MINIというクルマの話をすると、だいたい二つの反応に分かれます。

「あの小さくて可愛いやつでしょ」という人と、「BMWのMINIって、もうMINIじゃないよね」という人。

F56型Cooper Sは、その両方の声を正面から受け止めた世代です。結論から言えば、これはBMWが「MINIとは何か」に対して最も明確な回答を出したモデルでした。

BMWが3世代かけてたどり着いた設計

F56は2014年に登場した3ドアハッチバックのMINIで、BMW傘下では3世代目にあたります。初代のR50/R53(2001年)でブランドを復活させ、2代目のR56(2006年)で商業的な成功を固めた。

その上で、F56は「もう一度ゼロから作り直す」という判断のもとに生まれています。

最大の変化はUKL1プラットフォームの採用です。これはBMW 2シリーズ アクティブツアラー(F45)と共有する前輪駆動ベースの新設計で、MINIとしては初めてBMWグループの横置きFF用アーキテクチャに乗り換えた世代になります。つまり、R56まで使っていたローバー時代の設計思想を完全に捨てたということです。

この決断は大きかった。R50以来のMINIは、もともとローバー時代に開発が始まったプラットフォームをBMWが引き継いで使い続けていました。改良を重ねてはいたものの、基本骨格は2001年の設計が残っていた。F56はそこから完全に離れ、剛性も衝突安全もNVHも、現代の基準で一から設計し直しています。

2Lターボという明確な格上げ

Cooper Sのエンジンも大きく変わりました。R56世代では1.6Lの直4ターボ(プジョーとの共同開発であるプリンスエンジン)を積んでいましたが、F56ではBMW製の2.0L直列4気筒ターボ(B48A20型)に換装されています。最高出力は192ps、最大トルクは280Nm。数字だけ見ると劇的な飛躍ではありませんが、中身はまるで別物です。

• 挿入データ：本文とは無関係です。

Fatty acid biosynthesis, elongation (module M00083, complete in this genome):
Step 1: Acetyl-[acyl-carrier protein] + Malonyl-[acyl-carrier protein] => Acetoacetyl-[acp]. Acetyl-[acyl-carrier protein] + Malonyl-[acyl-carrier protein] <=> Acetoacetyl-[acp] + CO2 + Acyl-carrier protein (R04355, EC 2.3.1.-). Catalysed by fatty acid synthase, bacteria type: fabY (Csp1_04230).
Step 2: Acetoacetyl-[acp] => (3R)-3-Hydroxybutanoyl-[acyl-carrier protein]. (3R)-3-Hydroxybutanoyl-[acyl-carrier protein] + NADP+ <=> Acetoacetyl-[acp] + NADPH + H+ (R04533, EC 1.1.1.100, 2.3.1.-). Catalysed by 3-oxoacyl-[acyl-carrier protein] reductase: fabG_1 (Csp1_00370), fabG_2 (Csp1_00380), fabG_4 (Csp1_10720), fabG_5 (Csp1_15470), fabG_8 (Csp1_26660); fatty acid synthase, bacteria type: fabY.
Step 3: (3R)-3-Hydroxybutanoyl-[acyl-carrier protein] => But-2-enoyl-[acyl-carrier protein]. (3R)-3-Hydroxybutanoyl-[acyl-carrier protein] <=> But-2-enoyl-[acyl-carrier protein] + H2O (R04428, EC 2.3.1.-). Catalysed by fatty acid synthase, bacteria type: fabY.
Step 4: But-2-enoyl-[acyl-carrier protein] => Butyryl-[acp]. Butyryl-[acp] + NAD+ <=> But-2-enoyl-[acyl-carrier protein] + NADH + H+ (R04429, EC 2.3.1.-). Catalysed by fatty acid synthase, bacteria type: fabY.
Step 5: Butyryl-[acp] + Malonyl-[acyl-carrier protein] => 3-Oxohexanoyl-[acp]. Butyryl-[acp] + Malonyl-[acyl-carrier protein] <=> 3-Oxohexanoyl-[acp] + CO2 + Acyl-carrier protein (R04952, EC 2.3.1.-). Catalysed by fatty acid synthase, bacteria type: fabY.
Step 6: 3-Oxohexanoyl-[acp] => (3R)-3-Hydroxyhexanoyl-[acyl-carrier protein]. (3R)-3-Hydroxyhexanoyl-[acyl-carrier protein] + NADP+ <=> 3-Oxohexanoyl-[acp] + NADPH + H+ (R04953, EC 1.1.1.100, 2.3.1.-). Catalysed by 3-oxoacyl-[acyl-carrier protein] reductase: fabG_1, fabG_2, fabG_4, fabG_5, fabG_8; fatty acid synthase, bacteria type: fabY.
Step 7: (3R)-3-Hydroxyhexanoyl-[acyl-carrier protein] => trans-Hex-2-enoyl-[acp]. (3R)-3-Hydroxyhexanoyl-[acyl-carrier protein] <=> trans-Hex-2-enoyl-[acp] + H2O (R04954, EC 2.3.1.-). Catalysed by fatty acid synthase, bacteria type: fabY.
Step 8: trans-Hex-2-enoyl-[acp] => Hexanoyl-[acp]. Hexanoyl-[acp] + NAD+ <=> trans-Hex-2-enoyl-[acp] + NADH + H+ (R04955, EC 2.3.1.-). Catalysed by fatty acid synthase, bacteria type: fabY.
Step 9: Hexanoyl-[acp] + Malonyl-[acyl-carrier protein] => 3-Oxooctanoyl-[acp]. Hexanoyl-[acp] + Malonyl-[acyl-carrier protein] <=> 3-Oxooctanoyl-[acp] + CO2 + Acyl-carrier protein (R04957, EC 2.3.1.-). Catalysed by fatty acid synthase, bacteria type: fabY.
Step 10: 3-Oxooctanoyl-[acp] => (3R)-3-Hydroxyoctanoyl-[acyl-carrier protein]. (3R)-3-Hydroxyoctanoyl-[acyl-carrier protein] + NADP+ <=> 3-Oxooctanoyl-[acp] + NADPH + H+ (R04536, EC 1.1.1.100, 2.3.1.-). Catalysed by 3-oxoacyl-[acyl-carrier protein] reductase: fabG_1, fabG_2, fabG_4, fabG_5, fabG_8; fatty acid synthase, bacteria type: fabY.
Step 11: (3R)-3-Hydroxyoctanoyl-[acyl-carrier protein] => trans-Oct-2-enoyl-[acp]. (3R)-3-Hydroxyoctanoyl-[acyl-carrier protein] <=> trans-Oct-2-enoyl-[acp] + H2O (R04537, EC 2.3.1.-). Catalysed by fatty acid synthase, bacteria type: fabY.
Step 12: trans-Oct-2-enoyl-[acp] => Octanoyl-[acp]. Octanoyl-[acp] + NAD+ <=> trans-Oct-2-enoyl-[acp] + NADH + H+ (R04958, EC 2.3.1.-). Catalysed by fatty acid synthase, bacteria type: fabY.
Step 13: Octanoyl-[acp] + Malonyl-[acyl-carrier protein] => 3-Oxodecanoyl-[acp]. Octanoyl-[acp] + Malonyl-[acyl-carrier protein] <=> 3-Oxodecanoyl-[acp] + CO2 + Acyl-carrier protein (R04960, EC 2.3.1.-). Catalysed by fatty acid synthase, bacteria type: fabY.
Step 14: 3-Oxodecanoyl-[acp] => (3R)-3-Hydroxydecanoyl-[acyl-carrier protein]. (3R)-3-Hydroxydecanoyl-[acyl-carrier protein] + NADP+ <=> 3-Oxodecanoyl-[acp] + NADPH (R04534, EC 1.1.1.100, 2.3.1.-). Catalysed by 3-oxoacyl-[acyl-carrier protein] reductase: fabG_1, fabG_2, fabG_4, fabG_5, fabG_8; fatty acid synthase, bacteria type: fabY.
Step 15: (3R)-3-Hydroxydecanoyl-[acyl-carrier protein] => trans-Dec-2-enoyl-[acp]. (3R)-3-Hydroxydecanoyl-[acyl-carrier protein] <=> trans-Dec-2-enoyl-[acp] + H2O (R04535, EC 2.3.1.-). Catalysed by fatty acid synthase, bacteria type: fabY.
Step 16: trans-Dec-2-enoyl-[acp] => Decanoyl-[acp]. Decanoyl-[acp] + NAD+ <=> trans-Dec-2-enoyl-[acp] + NADH + H+ (R04961, EC 2.3.1.-). Catalysed by fatty acid synthase, bacteria type: fabY.
Step 17: Decanoyl-[acp] + Malonyl-[acyl-carrier protein] => 3-Oxododecanoyl-[acp]. Decanoyl-[acp] + Malonyl-[acyl-carrier protein] <=> 3-Oxododecanoyl-[acp] + CO2 + Acyl-carrier protein (R04963, EC 2.3.1.-). Catalysed by fatty acid synthase, bacteria type: fabY.
Step 18: 3-Oxododecanoyl-[acp] => (3R)-3-Hydroxydodecanoyl-[acyl-carrier protein]. (3R)-3-Hydroxydodecanoyl-[acyl-carrier protein] + NADP+ <=> 3-Oxododecanoyl-[acp] + NADPH + H+ (R04964, EC 1.1.1.100, 2.3.1.-). Catalysed by 3-oxoacyl-[acyl-carrier protein] reductase: fabG_1, fabG_2, fabG_4, fabG_5, fabG_8; fatty acid synthase, bacteria type: fabY.
Step 19: (3R)-3-Hydroxydodecanoyl-[acyl-carrier protein] => trans-Dodec-2-enoyl-[acp]. (3R)-3-Hydroxydodecanoyl-[acyl-carrier protein] <=> trans-Dodec-2-enoyl-[acp] + H2O (R04965, EC 2.3.1.-). Catalysed by fatty acid synthase, bacteria type: fabY.
Step 20: trans-Dodec-2-enoyl-[acp] => Dodecanoyl-[acyl-carrier protein]. Dodecanoyl-[acyl-carrier protein] + NAD+ <=> trans-Dodec-2-enoyl-[acp] + NADH + H+ (R04724, EC 2.3.1.-). Catalysed by fatty acid synthase, bacteria type: fabY.
Step 21: Dodecanoyl-[acyl-carrier protein] + Malonyl-[acyl-carrier protein] => 3-Oxotetradecanoyl-[acp]. Dodecanoyl-[acyl-carrier protein] + Malonyl-[acyl-carrier protein] <=> 3-Oxotetradecanoyl-[acp] + CO2 + Acyl-carrier protein (R04726, EC 2.3.1.-). Catalysed by fatty acid synthase, bacteria type: fabY.
Step 22: 3-Oxotetradecanoyl-[acp] => (3R)-3-Hydroxytetradecanoyl-[acyl-carrier protein]. (3R)-3-Hydroxytetradecanoyl-[acyl-carrier protein] + NADP+ <=> 3-Oxotetradecanoyl-[acp] + NADPH + H+ (R04566, EC 1.1.1.100, 2.3.1.-). Catalysed by 3-oxoacyl-[acyl-carrier protein] reductase: fabG_1, fabG_2, fabG_4, fabG_5, fabG_8; fatty acid synthase, bacteria type: fabY.
Step 23: (3R)-3-Hydroxytetradecanoyl-[acyl-carrier protein] => trans-Tetradec-2-enoyl-[acp]. (3R)-3-Hydroxytetradecanoyl-[acyl-carrier protein] <=> trans-Tetradec-2-enoyl-[acp] + H2O (R04568, EC 2.3.1.-). Catalysed by fatty acid synthase, bacteria type: fabY.
Step 24: trans-Tetradec-2-enoyl-[acp] => Tetradecanoyl-[acp]. Tetradecanoyl-[acp] + NAD+ <=> trans-Tetradec-2-enoyl-[acp] + NADH + H+ (R04966, EC 2.3.1.-). Catalysed by fatty acid synthase, bacteria type: fabY.
Step 25: Tetradecanoyl-[acp] + Malonyl-[acyl-carrier protein] => 3-Oxohexadecanoyl-[acp]. Tetradecanoyl-[acp] + Malonyl-[acyl-carrier protein] <=> 3-Oxohexadecanoyl-[acp] + CO2 + Acyl-carrier protein (R04968, EC 2.3.1.-). Catalysed by fatty acid synthase, bacteria type: fabY.
Step 26: 3-Oxohexadecanoyl-[acp] => (3R)-3-Hydroxypalmitoyl-[acyl-carrier protein]. (3R)-3-Hydroxypalmitoyl-[acyl-carrier protein] + NADP+ <=> 3-Oxohexadecanoyl-[acp] + NADPH + H+ (R04543, EC 1.1.1.100, 2.3.1.-). Catalysed by 3-oxoacyl-[acyl-carrier protein] reductase: fabG_1, fabG_2, fabG_4, fabG_5, fabG_8; fatty acid synthase, bacteria type: fabY.
Step 27: (3R)-3-Hydroxypalmitoyl-[acyl-carrier protein] => trans-Hexadec-2-enoyl-[acp]. (3R)-3-Hydroxypalmitoyl-[acyl-carrier protein] <=> trans-Hexadec-2-enoyl-[acp] + H2O (R04544, EC 2.3.1.-). Catalysed by fatty acid synthase, bacteria type: fabY.
Step 28: trans-Hexadec-2-enoyl-[acp] => Hexadecanoyl-[acp]. Hexadecanoyl-[acp] + NAD+ <=> trans-Hexadec-2-enoyl-[acp] + NADH + H+ (R04969, EC 2.3.1.-). Catalysed by fatty acid synthase, bacteria type: fabY.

まず、排気量が上がったことでターボへの依存度が下がり、低回転域のトルクが分厚くなりました。R56のCooper Sは「回してターボが効いてからが本番」という性格がありましたが、F56では1,250rpmからピークトルクが立ち上がる。街中の信号ダッシュでも、高速の追い越しでも、アクセルを踏んだ瞬間に応えてくれる感覚が明らかに違います。

しかもこのB48エンジンは、BMW 3シリーズ(320i)にも搭載されるユニットのチューン違いです。つまりMINIのためだけに作ったエンジンではなく、BMWの主力パワートレインをMINIにも展開したという構図になります。これは部品共有によるコスト効率の話でもありますが、同時に「MINIにもBMWと同等のエンジニアリングを入れる」という意思表示でもありました。

ゴーカートフィーリングの再定義

MINIの走りを語るとき、必ず出てくるのが「ゴーカートフィーリング」という言葉です。路面に張りつくような低重心感と、ステアリングを切った瞬間にノーズがスッと向きを変える俊敏さ。これはオリジナルのBMC Mini時代から受け継がれたMINIの核心とされています。

ただ、F56はボディサイズがさらに拡大しました。全長3,860mm、全幅1,725mm。初代R50と比べると全長で約120mm、全幅で約40mm大きくなっています。もはや「ミニ」と呼ぶには微妙なサイズ感で、ここは批判されやすいポイントです。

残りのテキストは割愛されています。